[Task item]
Copy the records exactly, every one of them.

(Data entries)

Gene lists read by software from the paper's tables and supplementary files (Rummagene). Names were converted to human gene symbols, whatever the organism studied; row order is not kept.

Genes (11): ALB FAH GAPDH HMBS HNF1B HNF4A LGR5 RPS19 TF TTR YWHAZ
Column: JCMM-26-4949.nxml--Gene
Caption: phosphate buffered formaldehyde (PFA) with 0.1% (w/v) eosin for 1 h and embedded in **2**  Antibody information for immunofluorescent stainingK19ALBHNF4AKi‐67ZO‐1K18MDR1

Genes (6): ALB FAH HNF1B LGR5 TF TTR
Column: JCMM-26-4949-s001.docx-0-Marker
Caption: 1% (v/v) primocin (Invitrogen). For an overview of the medium composition please see Table **S2**  Table S1 –S2 Figure S1  Click here for additional data file

Paper: PMC9549510
Source: Rummagene, which extracts columns of genes from supplementary tables. Genes are given as human symbols even where the study used another organism, and not in the table's order.

Genes (10): FRRS1L SLC25A39 SYN2 TBC1D8 NRG2 SHANK3 MAGI1 SYN1 DNAJC5 IQSEC2
Column: Table_3.DOCX-0-Protein
Caption: chain modifications of amino acids by genetic variations, implicating the effect of protein function (**Supplementary Table 3**)  Click here for additional data file

Genes (13): CHD2 FRRS1L DNAJC5 SLC25A39 NRG2 SYN1 SHANK3 TBC1D8 CACNA1A SCN10A SYN2 IQSEC2 MAGI1
Column: Table_2.DOCX-0-Gene_name; fgene-11-590924.nxml--Gene_name; fgene-11-590924.nxml--Gene_symbol
Caption: candidate genes and classified as pathogenic or of uncertain significance according to ClinVar classification (**Supplementary Table 2**)  Click here for additional data file

Genes (7): MAGI1 SYN2 SHANK3 NRG2 TBC1D8 CACNA1A SLC25A39
Column: Table_1.DOCX-0-ACMG_AMP
Caption: de novo CNVs. CNVs were validated by array-based SNP analysis (Illumina Infinium Omni2.5-8 BeadChip; **Supplementary Methods**)  Click here for additional data file

Paper: PMC7874053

[Exercise response]
Gene lists read by software from the paper's tables and supplementary files (Rummagene). Names were converted to human gene symbols, whatever the organism studied; row order is not kept.

Genes (11): ALB FAH GAPDH HMBS HNF1B HNF4A LGR5 RPS19 TF TTR YWHAZ
Column: JCMM-26-4949.nxml--Gene
Caption: phosphate buffered formaldehyde (PFA) with 0.1% (w/v) eosin for 1 h and embedded in **2**  Antibody information for immunofluorescent stainingK19ALBHNF4AKi‐67ZO‐1K18MDR1

Genes (6): ALB FAH HNF1B LGR5 TF TTR
Column: JCMM-26-4949-s001.docx-0-Marker
Caption: 1% (v/v) primocin (Invitrogen). For an overview of the medium composition please see Table **S2**  Table S1 –S2 Figure S1  Click here for additional data file

Paper: PMC9549510
Source: Rummagene, which extracts columns of genes from supplementary tables. Genes are given as human symbols even where the study used another organism, and not in the table's order.

Genes (10): FRRS1L SLC25A39 SYN2 TBC1D8 NRG2 SHANK3 MAGI1 SYN1 DNAJC5 IQSEC2
Column: Table_3.DOCX-0-Protein
Caption: chain modifications of amino acids by genetic variations, implicating the effect of protein function (**Supplementary Table 3**)  Click here for additional data file

Genes (13): CHD2 FRRS1L DNAJC5 SLC25A39 NRG2 SYN1 SHANK3 TBC1D8 CACNA1A SCN10A SYN2 IQSEC2 MAGI1
Column: Table_2.DOCX-0-Gene_name; fgene-11-590924.nxml--Gene_name; fgene-11-590924.nxml--Gene_symbol
Caption: candidate genes and classified as pathogenic or of uncertain significance according to ClinVar classification (**Supplementary Table 2**)  Click here for additional data file

Genes (7): MAGI1 SYN2 SHANK3 NRG2 TBC1D8 CACNA1A SLC25A39
Column: Table_1.DOCX-0-ACMG_AMP
Caption: de novo CNVs. CNVs were validated by array-based SNP analysis (Illumina Infinium Omni2.5-8 BeadChip; **Supplementary Methods**)  Click here for additional data file

Paper: PMC7874053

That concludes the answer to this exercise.